Bee's Hive

Tuesday, January 24, 2012

Old Project

Well I did it. I cracked my bad hip on Friday 13th just by rolling over in bed. It will heal if I stay off my feet. Pretty boring without a project and the next chicken block is 2 weeks away. I remembered putting a bag of yarn in my closet to drop off at goodwill. I pulled it out of the closet and dumped it on the bed. To my surprise it was not just yarn but an old project!

In 1994 my youngest son came home from the Marine's and bought an old truck with a not so good heater. He asked me to make him a heavy afghan to toss in the truck in case he needed it. I remember our shopping trip. I tried to lead him to a lighter color but he picked a dark blue...hard to work on.

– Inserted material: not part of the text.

Column: 41467_2026_77775_MOESM6_ESM.xlsx-Sheet1-Unnamed_1
Genes (1302): A2M A4GALT ABCA1 ABCA2 ABCA4 ABCA7 ABCB1 ABCC1 ABCC5 ABHD12 ABI3BP ABRAXAS2 ACE ACKR3 ACP2 ACP3 ACSL1 ACTR2 ACVR1 ACVR2A ACVR2B ADA2 ADAM10 ADAM15 ADAM17 ADAM22 ADAM28 ADAM9 ADAMDEC1 ADAMTS1 ADAMTS12 ADAMTS15 ADAMTS2 ADAMTS4 ADAMTSL2 ADAMTSL4 ADCY3 ADCY9 ADGRA2 ADGRA3 ADGRB1 ADGRD1 ADGRE1 ADGRE2 ADGRE3 ADGRE5 ADGRG1 ADGRL1 ADGRL2 ADGRL3 AFM AGA AGPAT1 AGRN AGT AKAP8L ALCAM ALG12 ALG6 ALG9 AMBP ANGPT1 ANGPTL2 ANGPTL4 ANGPTL6 ANO5 ANO6 ANOS1 ANPEP ANTXR1 AOAH AOC1 APLP1 APLP2 APMAP APOL6 APP AREG ARHGEF18 ARMCX3 ARSB ARSD ARSK ASAH1 ASGR2 ASPH ASPN ATF6 ATF6B ATG9A ATP1B1 ATP1B2 ATP1B3 ATP6AP1 ATP6V0A1 ATP6V0A2 ATP6V0E1 ATP9B ATRN AXL AZU1 B3GALNT1 B3GALNT2 B3GALT6 B3GAT3 B3GLCT B3GNT2 B3GNT5 B4GALNT3 B4GALT3 B4GALT4 B4GALT5 B4GALT6 B4GAT1 BACE1 BCAM BFAR BGN BMP1 BMP4 BMP8B BMPR2 BPNT2 BSCL2 BSG BST1 BST2 BTD BTN2A2 BTN3A3 C11orf24 C11orf98 C18orf32 C19orf38 C1RL C1orf159 C2 C3 C3AR1 C3orf80 C4B CA11 CACNA2D1 CADM1 CADM4 CALCRL CALHM2 CALR CALU CANT1 CAPG CARS1 CASD1 CBLN2 CBLN4 CCDC126 CCL1 CCL24 CCN2 CCPG1 CD101 CD109 CD14 CD163 CD163L1 CD164 CD180 CD1B CD1D CD209 CD22 CD226 CD244 CD274 CD276 CD300LF CD302 CD33 CD36 CD37 CD38 CD4 CD40 CD44 CD46 CD47 CD48 CD53 CD55 CD58 CD59 CD6 CD63 CD68 CD69 CD70 CD74 CD80 CD82 CD83 CD9 CD93 CDC42EP3 CDC50A CDH13 CDH2 CDH4 CDH5 CDH6 CDNF CEACAM1 CELSR1 CELSR2 CEMIP CEMIP2 CERS2 CERS4 CERS5 CERS6 CES1 CES3 CFH CFP CHPF CHPF2 CHST10 CHST11 CHST12 CHST13 CHST14 CHST15 CHST2 CHST3 CHST7 CHSY1 CHSY3 CILP CLCN2 CLCN3 CLCN5 CLDN12 CLDND1 CLEC12A CLEC2B CLEC5A CLIC1 CLMP CLN5 CLPTM1 CLPTM1L CLSTN2 CLSTN3 CLU CNBP CNN3 CNNM3 CNNM4 CNPY3 CNTN1 CNTN4 CNTNAP1 CNTNAP3B COL11A1 COL11A2 COL12A1 COL1A1 COL2A1 COL3A1 COL4A4 COL5A1 COL6A1 COL6A2 COL6A3 COL7A1 COLGALT1 COLGALT2 CPD CPE CPM CPQ CPVL CPXM1 CR1 CREB3 CREB3L2 CREG1 CRELD1 CRELD2 CRIM1 CRLF1 CRLF2 CRTAP CRTC2 CS CSF1 CSF1R CSF2RA CSF2RB CSGALNACT2 CST7 CTBS CTSA CTSB CTSC CTSF CTSG CTSH CTSL CTSO CTSS CTSV CTSW CTSZ CXADR CXCR5 CYB5R1 CYBB CYSLTR1 DCBLD1 DCBLD2 DCSTAMP DGCR2 DHRS9 DISP1 DKK2 DKK3 DLL1 DLL4 DMBT1 DNAJC14 DNASE2 DPEP1 DPP4 DPP7 DPY19L3 DPY19L4 DPYSL2 DSC2 DSE DSG2 DUSP3 EBI3 ECE1 ECM1 ECM2 EDEM1 EDEM3 EEF2 EFCAB14 EFHD2 EFNA4 EFNA5 EFNB1 EGFR EIF2AK3 ELANE ELAPOR2 ELFN1 EMB EMC1 EMC10 EMC7 EMILIN2 EMP1 ENG ENO1 ENPP4 ENTPD1 ENTPD4 ENTPD5 ENTPD7 ENTREP3 EOGT EPHB2 ERAP1 ERAP2 ERFE ERGIC2 ERGIC3 ERLEC1 ERLIN1 ERLIN2 ERMAP ERMP1 ERN1 ERO1A ERO1B ERP29 ERV3-1 ESAM ETNK1 EVI2A EVI2B EXT1 EXT2 EXTL2 EXTL3 F11R F2R F3 F5 FAM174A FAM20A FAM20C FAM234A FAM234B FAP FAS FAT1 FAT4 FBN1 FBN2 FCAR FCER1A FCGBP FCGR1A FCGRT FCRLB FGA FGFR1 FGFRL1 FGL2 FICD FIP1L1 FKBP10 FKBP14 FKBP7 FKBP9 FKRP FKTN FLRT2 FLT1 FLT3 FLT3LG FMOD FN1 FNDC3A FOLH1 FOLR1 FOXRED2 FRRS1 FSCN1 FST FUCA1 FUCA2 FUT4 FUT7 FZD1 GAA GALC GALNS GALNT1 GALNT10 GALNT11 GALNT2 GALNT3 GALNT6 GALR2 GANAB GAS6 GBA1 GBP5 GCNT1 GCNT2 GDE1 GDF11 GDF15 GDF2 GDPD5 GGCX GGH GGT1 GGT5 GGT7 GHDC GINM1 GLA GLB1 GLB1L GLCE GLDN GLG1 GLMP GLRB GLT8D1 GLTPD2 GNPTAB GNPTG GNS GOLIM4 GOLM1 GOLM2 GPAA1 GPC3 GPC4 GPC5 GPHRB GPNMB GPR107 GPR108 GPR132 GPR65 GRIK2 GRIK3 GRIN2D GRIN3A GRN GUSB GXYLT1 H3-3A H3-4 H3-7 H3C1 H3C15 H6PD HAVCR2 HCAR1 HCAR3 HEG1 HEXA HEXB HGSNAT HHIPL1 HLA-C HLA-DPA1 HLA-DPB1 HLA-DQB2 HLA-DRA HLA-DRB1 HLA-DRB5 HLA-E HLA-F HM13 HMCN2 HMGCR HNRNPH1 HP HPSE HPX HS2ST1 HS3ST1 HS3ST4 HS6ST1 HS6ST2 HSD11B1 HSP90AB1 HSP90B1 HSPA13 HSPA1B HSPG2 HTRA2 HYAL2 HYAL3 HYOU1 ICAM1 ICAM2 ICAM3 ICAM5 ICOSLG IDS IDUA IFI30 IFNAR1 IFNAR2 IFNGR1 IFNGR2 IGF1R IGF2R IGFBP3 IGLON5 IGSF1 IGSF6 IGSF8 IKBIP IL10RA IL10RB IL12RB2 IL13RA1 IL17D IL17RA IL18BP IL18R1 IL1R1 IL1R2 IL1RAP IL1RN IL2RG IL31RA IL3RA IL4I1 IL4R IL6R IL6ST IL7R INHBE INSR IQSEC2 ISLR ITFG1 ITGA1 ITGA11 ITGA2 ITGA3 ITGA4 ITGA5 ITGA6 ITGA7 ITGA9 ITGAE ITGAL ITGAM ITGAV ITGAX ITGB1 ITGB2 ITGB3 ITGB5 ITGB7 ITGB8 ITM2B ITPR1 ITPR2 ITPRIP JAG1 JAG2 JAM2 JKAMP JMJD8 KCNA3 KCNC4 KCNK13 KCNMB1 KIAA0319L KIRREL1 KIT KITLG KLRC1 L1CAM LAIR1 LAMA3 LAMA5 LAMB1 LAMB3 LAMC1 LAMP1 LAMP2 LAMP3 LAMP5 LAP3 LAT LCAT LDLR LEMD2 LEMD3 LFNG LGALS3BP LGMN LIF LILRA2 LILRB1 LILRB2 LILRB3 LINGO1 LIPA LMAN2 LMAN2L LMBRD1 LMF2 LMLN LNPEP LOC102724197 LOX LOXL3 LOXL4 LPCAT2 LPL LRFN1 LRFN5 LRG1 LRIG1 LRIG2 LRP1 LRP10 LRP11 LRP12 LRP3 LRP5 LRP8 LRPAP1 LRRC3B LRRC4B LRRC8A LRRC8B LRRC8C LRRC8E LTB4R LTBP1 LTBP2 LTBP3 LTBR LY75 LY86 LY9 LY96 LYPD5 M6PR MAGT1 MAN1A1 MAN2A1 MAN2A2 MAN2B1 MAN2B2 MANBA MASP1 MATN1 MAVS MBD4 MBTPS1 MBTPS2 MCEMP1 MCOLN1 MDGA1 MDH1 MEGF8 MELK MELTF MERTK MET METTL9 MFAP4 MFGE8 MFNG MFSD6 MGAM MGAT4A MGAT4B MGAT5 MIA3 MICA MICAL1 MILR1 MINPP1 MMP1 MMP13 MMP14 MMP19 MMP8 MMP9 MMRN2 MPO MPZL1 MR1 MRC1 MRC2 MSR1 MST1 MSTN MYH9 MYO1E MYORG MYRF NAAA NAALADL2 NAGA NAGLU NAGPA NAXD NBL1 NCAM1 NCAM2 NCEH1 NCLN NCR3 NCR3LG1 NCSTN NDST1 NDST2 NECTIN1 NECTIN3 NELL2 NEMP1 NEO1 NEU1 NHLRC3 NID2 NLGN4Y NMUR1 NOMO2 NOP56 NOTCH1 NOTCH2 NOTCH3 NPC1 NPC2 NPR1 NPR3 NPTN NPTX1 NPTXR NRCAM NRG1 NRP1 NRROS NRXN3 NT5E NTN1 NTRK2 NUDCD2 NUP210 OCIAD1 OCSTAMP OGFOD3 OGN OLFML3 OLR1 ORM2 OS9 OSCAR OSM OSMR OSTM1 P2RX1 P2RX4 P2RX7 P2RY11 P3H1 P3H4 P4HA1 P4HA2 P4HTM PACC1 PANX1 PBXIP1 PCDH17 PCDH20 PCDH7 PCDH9 PCDHB13 PCDHB8 PCDHGA10 PCDHGA11 PCDHGB2 PCDHGC3 PCSK5 PCSK7 PCYOX1 PDCD1LG2 PDGFA PDGFC PDGFD PDIA3 PECAM1 PEX14 PFN1 PGAP1 PGAP3 PGAP6 PHEX PIEZO1 PIGA PIGB PIGG PIGN PIGS PILRA PKD1 PKD2 PKDCC PLA2G15 PLAU PLAUR PLBD2 PLD3 PLD4 PLEK PLOD1 PLOD2 PLOD3 PLPP1 PLTP PLVAP PLXDC2 PLXNA1 PLXNA2 PLXNA3 PLXNB1 PLXNB2 PLXNB3 PLXNC1 PLXND1 PNPLA2 PODXL2 POFUT1 POFUT2 POFUT3 POFUT4 POGLUT1 POGLUT2 POGLUT3 POMGNT2 POMK POMT1 POMT2 PON1 PON2 POPDC1 PPIA PPIB PPIC PPIF PPIL1 PPM1L PPT1 PPT2 PRCP PRG4 PRKCSH PRNP PROCR PRSS23 PRSS36 PRTN3 PSAP PTGDS PTGER2 PTGER4 PTGFRN PTGIR PTGS1 PTGS2 PTK7 PTPRC PTPRG PTPRH PTPRJ PTPRK PTPRM PTPRS PTTG1IP PVR PXYLP1 QPCT QSOX1 QSOX2 RAB1A RAB32 RAB35 RAB5C RAET1G RAET1L RCN1 RECK RELT RET RFNG RHBDF1 RHBDF2 RIN2 RNASE6 RNASEH2B RNASET2 RNF103 RNF13 RNF130 RNF149 RNF213 ROBO1 ROR2 RPL18 RPL21 RPL26 RPL27A RPL28 RPL34 RPL4 RPN1 RPN2 RTN4 RTN4R RXFP1 RXYLT1 RYK S1PR2 SCAP SCARB1 SCARB2 SCPEP1 SCUBE1 SCUBE3 SDK1 SEC22B SEL1L SEL1L3 SELENOK SELENON SEMA3A SEMA3C SEMA3D SEMA4A SEMA4B SEMA4C SEMA4D SEMA4F SEMA6D SEMA7A SERINC3 SERPINA1 SERPINB1 SERPINB2 SERPINB7 SERPINE2 SERPINF1 SERPING1 SERPINH1 SERPINI1 SEZ6L2 SF1 SGCB SGCE SGSH SIAE SIDT2 SIGLEC1 SIGLEC10 SIGLEC11 SIGLEC14 SIGLEC5 SIGLEC6 SIGLEC7 SIGLEC9 SIL1 SIRPA SIRPB1 SLAMF1 SLAMF6 SLAMF7 SLAMF8 SLC11A1 SLC11A2 SLC12A4 SLC12A6 SLC12A7 SLC12A9 SLC15A4 SLC17A5 SLC1A4 SLC1A5 SLC22A16 SLC22A4 SLC22A5 SLC29A1 SLC2A1 SLC2A13 SLC2A3 SLC2A9 SLC33A1 SLC35A5 SLC36A4 SLC38A12 SLC38A6 SLC39A10 SLC39A14 SLC39A6 SLC39A7 SLC3A2 SLC43A3 SLC44A1 SLC44A2 SLC44A5 SLC45A4 SLC46A1 SLC4A7 SLC4A8 SLC5A3 SLC60A2 SLC7A1 SLC7A2 SLC8B1 SLC9A7 SLC9A9 SLC9D1 SLCO3A1 SLCO4A1 SLCO4C1 SLITRK4 SMG7 SMPD1 SMPDL3A SORCS1 SORCS2 SORCS3 SORL1 SORT1 SPARC SPARCL1 SPINT2 SPN SPPL2A SPPL2B SPRING1 SRPRA SSC5D SSR1 SSR2 ST14 ST3GAL1 ST3GAL2 ST3GAL4 ST3GAL5 ST3GAL6 ST6GALNAC2 ST6GALNAC4 ST6GALNAC6 ST7L ST8SIA4 ST8SIA5 ST8SIA6 STAB1 STAU1 STC1 STEAP4 STIM1 STIMATE STOM STS STT3A STT3B SUCO SULF2 SUMF1 SUMF2 SUN1 SUN2 SUSD1 SUSD2 SV2A SYPL1 TAGAP TAPBP TBC1D9B TBL2 TCTN1 TCTN2 TCTN3 TENM3 TFPI TFPI2 TFRC TG TGFB1 TGFB2 TGFB3 TGFBR1 TGFBR2 TGOLN2 THBD THBS1 THBS2 THBS3 THBS4 THSD4 THSD7A THY1 TIE1 TIMP1 TIMP3 TLR1 TLR2 TLR3 TLR4 TLR6 TLR7 TLR8 TLR9 TM2D1 TM2D3 TM4SF19 TM9SF1 TM9SF3 TMC6 TMED4 TMED7 TMED9 TMEM106A TMEM106C TMEM131 TMEM131L TMEM132A TMEM158 TMEM179B TMEM181 TMEM217 TMEM219 TMEM231 TMEM245 TMEM248 TMEM255A TMEM259 TMEM260 TMEM59 TMEM62 TMEM63A TMEM67 TMEM87A TMEM87B TMEM8B TMEM9 TMIGD3 TMPO TMTC1 TMTC3 TMTC4 TMUB1 TMX2 TMX3 TMX4 TNFAIP6 TNFRSF10A TNFRSF10D TNFRSF11A TNFRSF11B TNFRSF1A TNFRSF21 TNFRSF9 TNFSF11 TNFSF13B TNFSF15 TNFSF18 TNN TNXB TOR1A TOR1AIP1 TOR1AIP2 TOR1B TOR2A TOR3A TOR4A TPBG TPP1 TPST1 TPST2 TREM1 TREM2 TRHDE TRIM13 TRNT1 TRRAP TSPAN13 TSPAN15 TSPAN3 TSPAN6 TTC14 TTC17 TTYH3 TUBA1B TUBB3 TUBB6 TWSG1 TXNDC11 TXNDC15 TXNDC16 TXNDC5 TYMP UBE2D2 UBE2J1 UGGT1 UGGT2 UGT3A2 UGT8 ULBP1 UNC5B UPK3BL2 UST VAPA VASN VCAM1 VCAN VEGFC VIM VMA12 VMP1 VOPP1 VSIG10 VSIR VSTM2L VTN VWDE WARS1 WDR54 WNT11 WNT5A WNT5B XRCC5 XYLT1 YIPF3 YTHDF2 YTHDF3 ZDHHC8 ZFP36L2 ZFYVE26 ZNF117 ZNF195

I had it half way made...over 40 rows. I don't know why it ended being put in a bag and forgotten. I wonder if he'll remember it when it arrives in the mail...this time I will finish it!

Tuesday, January 17, 2012

email hacked

If you get email from me, it's not from me. I've been hacked. The cable has been down all day so I didn't know it until now...please ignore any email from me. I'm waiting for Dave to come home to fix this problem in an hour....sorry

UP DATE:  Dave just unhacked my account and sent out emails to those who were sent mail from me. In 15 years I've never been hacked. I've had the same password on Yahoo for all those years. Okay...now is the time to steal from me. Not much left when even my password is stolen...I feel violated.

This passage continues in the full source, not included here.